DIRECTIONS FOR THIS TASK: Wherever the string "dihydroxy" turns up in the data, copy the whole line.
*** Begin section ***
Urate degradation in Amazona guildingii

Class: Purine metabolism. Proteins placed by automatic annotation (unreviewed entries).

Sub-pathway: (S)-allantoin from urate
Step 1 of 3: factor independent urate hydroxylase (EC 1.7.3.3). Genes: Uox (AMAGUI_R06552, A0A7L0MM56)
  urate + O2 + H2O = 5-hydroxyisourate + H2O2 [RHEA:21368]
Urate degradation in Cupriavidus necator H16

Class: Purine metabolism. Proteins placed by automatic annotation (unreviewed entries).

Sub-pathway: (S)-allantoin from urate
Step 3 of 3: 2-oxo-4-hydroxy-4-carboxy-5-ureidoimidazoline decarboxylase (EC 4.1.1.97). Genes: H16_B0998 (Q0K2I5), H16_A1005 (Q0KCX4)
  5-hydroxy-2-oxo-4-ureido-2,5-dihydro-1H-imidazole-5-carboxylate + H(+) = (S)-allantoin + CO2 [RHEA:26301]
Urate degradation in Streptomyces nymphaeiformis

Class: Purine metabolism. Proteins placed by automatic annotation (unreviewed entries).

Sub-pathway: (S)-allantoin from urate
Step 1 of 3: factor independent urate hydroxylase (EC 1.7.3.3). Genes: GGE06_005344 (A0A7W7U3L0), GGE06_000256 (A0A7W7X9R0)
  urate + O2 + H2O = 5-hydroxyisourate + H2O2 [RHEA:21368]
Urate degradation in Aeribacillus pallidus

Class: Purine metabolism. Proteins placed by automatic annotation (unreviewed entries).

Sub-pathway: (S)-allantoin from urate
Step 3 of 3: 2-oxo-4-hydroxy-4-carboxy-5-ureidoimidazoline decarboxylase (EC 4.1.1.97). Genes: AZI98_03435 (A0A165YUX1)
  5-hydroxy-2-oxo-4-ureido-2,5-dihydro-1H-imidazole-5-carboxylate + H(+) = (S)-allantoin + CO2 [RHEA:26301]
276. oxidation of 6-exomethylene simvastatin to 6-beta-hydroxy carboxy simvastatin lactone form, EC 1.14.13.-, 1.14.14.1
   NADPH + 2 O2 + 6'-exomethylene-simvastatin-lactone form => H2O2 + NADP+ + 6'-beta-carboxy-simvastatin-lactone form  (endoplasmic reticulum)
   Genes: ENSPCIG00000017371 or CYP2D6 or LOC110201914
   Evidence: PMID 9321523, 9804052, 1976071, 1971563, 15998357, 9217719, 16388406

277. 6CSMVitr
   6'-beta-carboxy-simvastatin-lactone form [cytosol] <=> 6'-beta-carboxy-simvastatin-lactone form [endoplasmic reticulum]

278. oxidation of 6-exomethylene simvastatin to 6-beta-hydroxy methyl simvastatin, EC 1.14.13.-, 1.14.14.1
   H+ + H2O + NADPH + O2 + 6'-exomethylene-simvastatin-lactone form => H2O2 + NADP+ + 6'-beta-hydroxy-methyl-simvastatin-lactone form  (endoplasmic reticulum)
   Genes: ENSPCIG00000017371 or CYP2D6 or LOC110201914
   Evidence: PMID 9321523, 9804052, 1976071, 1971563, 15998357, 9217719, 16388406

279. 6HMSMVitr
   6'-beta-hydroxy-methyl-simvastatin-lactone form [cytosol] <=> 6'-beta-hydroxy-methyl-simvastatin-lactone form [endoplasmic reticulum]

280. SMVACIDitr
   simvastatin dihydroxy acid form [cytosol] <=> simvastatin dihydroxy acid form [endoplasmic reticulum]

281. efflux of rosuvastatin by BCRP from the enterocytes into lumen
   ATP [cytosol] + H2O [cytosol] + rosuvastatin [cytosol] => ADP [cytosol] + H+ [cytosol] + Pi [cytosol] + rosuvastatin [extracellular]
   Genes: ABCG2
   Evidence: PMID 23140240

282. exit of rosuvastatin into hepatic vein
   rosuvastatin [cytosol] <=> rosuvastatin [extracellular]
   Evidence: PMID 11256847, 14693307

283. RSVitr
   rosuvastatin [cytosol] <=> rosuvastatin [endoplasmic reticulum]

284. glucuronidation of rosuvastatin in hepatocytes
   2 UDP-glucuronate + rosuvastatin => 2 UDP + rosuvastatin-glucuronide  (endoplasmic reticulum)
   Evidence: PMID 14693307, 11256847, 22108655

285. spontaneous conversion to rosuvastatin-5S-lactone in hepatocytes
   rosuvastatin-glucuronide => 2 glucuronate + rosuvastatin-5S-lactone  (endoplasmic reticulum)
   Evidence: PMID 14693307, 11256847, 22108655, 11950779, 15801541

286. RSVLACitr
   rosuvastatin-5S-lactone [cytosol] <=> rosuvastatin-5S-lactone [endoplasmic reticulum]

287. beta-glucuronidase of rosuvastatin-glucuronide in hepatocytes
   2 H2O + rosuvastatin-glucuronide => 2 glucuronate + 2 H+ + rosuvastatin  (endoplasmic reticulum)
   Evidence: PMID 14693307, 11256847, 22108655, 11950779, 15801541

288. isomerization of pravastatin to 3-alpha-iso-pravastatin in hepatocytes
   pravastatin => 3-alpha-iso-pravastatin  (cytosol)
   Evidence: PMID 9929499, 1680649, 11192473, 9804052

289. isomerization of pravastatin to 6-epi-pravastatin in hepatocytes
   pravastatin => 6-epipravastatin  (cytosol)
   Evidence: PMID 9929499, 1680649, 11192473, 9804052

290. pravastatin efflux into lumen for excretion into feces
   ATP [cytosol] + H2O [cytosol] + pravastatin [cytosol] => ADP [cytosol] + H+ [cytosol] + Pi [cytosol] + pravastatin [extracellular]
   Genes: ABCG2 or ABCC2
   Evidence: PMID 17177112

291. uptake of pravastatin by enterocytes via proton coupled mechanism
   H+ [extracellular] + pravastatin [extracellular] <=> H+ [cytosol] + pravastatin [cytosol]
   Evidence: PMID 11192473, 1680649

292. pravastatin exit into portal blood
   pravastatin [cytosol] <=> pravastatin [extracellular]
   Evidence: PMID 11192473

293. PVSitr
   pravastatin [cytosol] <=> pravastatin [endoplasmic reticulum]

294. conversion of pravastatin to 3-alpha-5-beta-dihydroxy pravastatin in entercoytes, EC 1.14.13.-
   H+ + 2 NADPH + 2 O2 + pravastatin => 2 H2O + 2 NADP+ + 3'-alpha,5'beta-dihydroxy-pravastatin / 3'-alpha5'beta6'beta-trihydroxy pravastatin  (endoplasmic reticulum)
   Genes: ENSPCIG00000017371 or LOC110201914
   Evidence: PMID 9929499, 1680649, 9804052, 11192473

295. oxidation of pravastatin to 3-hydroxy pravastatin in hepatocytes, EC 1.14.13.-, 1.14.13.30
   H+ + NADPH + O2 + pravastatin => H2O + NADP+ + 3'-S-hydroxy-pravastatin  (endoplasmic reticulum)
   Genes: ENSPCIG00000017371 or LOC110201914
   Evidence: PMID 9929499, 1680649, 9804052, 11192473

296. oxidation of pravastatin to desacyl pravastatin in hepatocytes, EC 1.14.13.-
   6 H+ + NADPH + 5 SAH + pravastatin => 2 H2O + NADP+ + 5 SAM + desacyl dehydro-pravastatin  (endoplasmic reticulum)
   Genes: ENSPCIG00000017371 or LOC110201914
   Evidence: PMID 9929499, 1680649, 9804052, 11192474

297. DSPVSitr
   desacyl dehydro-pravastatin [endoplasmic reticulum] <=> desacyl dehydro-pravastatin [cytosol]

298. efflux of desacyl dehydro-pravastatin into bile
   ATP [cytosol] + H2O [cytosol] + desacyl dehydro-pravastatin [cytosol] => ADP [cytosol] + H+ [cytosol] + Pi [cytosol] + desacyl dehydro-pravastatin [extracellular]
   Genes: ABCG2 or ABCB11 or ABCC2
   Evidence: PMID 16714062, 17177112

299. exit of desacyl dehydro-pravastatin into hepatic vein
   desacyl dehydro-pravastatin [cytosol] <=> desacyl dehydro-pravastatin [extracellular]
   Evidence: PMID 1680649, 11192473, 9804052, 16714062, 18563955

300. glucuronidation of pravastatin in hepatocytes
   UDP-glucuronate + pravastatin => H+ + UDP + pravastatin glucuronide  (endoplasmic reticulum)
   Evidence: PMID 1680649, 11950779

301. PVSGLUCitr
   pravastatin glucuronide [endoplasmic reticulum] <=> pravastatin glucuronide [cytosol]

302. efflux of pravastatin glucuronide into bile
   ATP [cytosol] + H2O [cytosol] + pravastatin glucuronide [cytosol] => ADP [cytosol] + H+ [cytosol] + Pi [cytosol] + pravastatin glucuronide [extracellular]
   Genes: ABCG2 or ABCB11 or ABCC2
   Evidence: PMID 16714062, 17177112

303. exit of pravastatin glucuronide into hepatic vein
   pravastatin glucuronide [cytosol] <=> pravastatin glucuronide [extracellular]
   Evidence: PMID 1680649, 11192473, 9804052, 16714062, 18563955

304. formation of triol metabolite of pravastatin in hepatocytes, EC 1.14.13.-
   2 H+ + 2 NADPH + 2 O2 + pravastatin => H2O2 + 2 NADP+ + triol metabolite of pravastatin  (endoplasmic reticulum)
   Genes: ENSPCIG00000017371 or LOC110201914
   Evidence: PMID 9929499, 1680649, 9804052, 11192474

305. oxidation of triol metabolite to 3-keto-5,6,-dihydroxy-pravastatin in hepatocytes, EC 1.14.13.-
   H+ + NADPH + O2 + triol metabolite of pravastatin => 2 H2O + NADP+ + 3-keto-5,6,-dihydroxy-pravastatin  (endoplasmic reticulum)
   Genes: ENSPCIG00000017371 or LOC110201914
   Evidence: PMID 9929499, 1680649, 9804052, 11192474

306. 56DHPVSitr
   3-keto-5,6,-dihydroxy-pravastatin [endoplasmic reticulum] <=> 3-keto-5,6,-dihydroxy-pravastatin [cytosol]

307. efflux of 3-keto-5,6,-dihydroxy-pravastatin into bile
   ATP [cytosol] + H2O [cytosol] + 3-keto-5,6,-dihydroxy-pravastatin [cytosol] => ADP [cytosol] + H+ [cytosol] + Pi [cytosol] + 3-keto-5,6,-dihydroxy-pravastatin [extracellular]
   Genes: ABCG2 or ABCB11 or ABCC2
   Evidence: PMID 16714062, 17177112

308. exit of 3-keto-5,6,-dihydroxy-pravastatin into hepatic vein
   3-keto-5,6,-dihydroxy-pravastatin [cytosol] <=> 3-keto-5,6,-dihydroxy-pravastatin [extracellular]
   Evidence: PMID 1680649, 11192473, 9804052, 16714062, 18563955

309. TRIPVSitr
   triol metabolite of pravastatin [endoplasmic reticulum] <=> triol metabolite of pravastatin [cytosol]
*** End section ***
SOLUTION:
   simvastatin dihydroxy acid form [cytosol] <=> simvastatin dihydroxy acid form [endoplasmic reticulum]
294. conversion of pravastatin to 3-alpha-5-beta-dihydroxy pravastatin in entercoytes, EC 1.14.13.-
   H+ + 2 NADPH + 2 O2 + pravastatin => 2 H2O + 2 NADP+ + 3'-alpha,5'beta-dihydroxy-pravastatin / 3'-alpha5'beta6'beta-trihydroxy pravastatin  (endoplasmic reticulum)
305. oxidation of triol metabolite to 3-keto-5,6,-dihydroxy-pravastatin in hepatocytes, EC 1.14.13.-
   H+ + NADPH + O2 + triol metabolite of pravastatin => 2 H2O + NADP+ + 3-keto-5,6,-dihydroxy-pravastatin  (endoplasmic reticulum)
   3-keto-5,6,-dihydroxy-pravastatin [endoplasmic reticulum] <=> 3-keto-5,6,-dihydroxy-pravastatin [cytosol]
307. efflux of 3-keto-5,6,-dihydroxy-pravastatin into bile
   ATP [cytosol] + H2O [cytosol] + 3-keto-5,6,-dihydroxy-pravastatin [cytosol] => ADP [cytosol] + H+ [cytosol] + Pi [cytosol] + 3-keto-5,6,-dihydroxy-pravastatin [extracellular]
308. exit of 3-keto-5,6,-dihydroxy-pravastatin into hepatic vein
   3-keto-5,6,-dihydroxy-pravastatin [cytosol] <=> 3-keto-5,6,-dihydroxy-pravastatin [extracellular]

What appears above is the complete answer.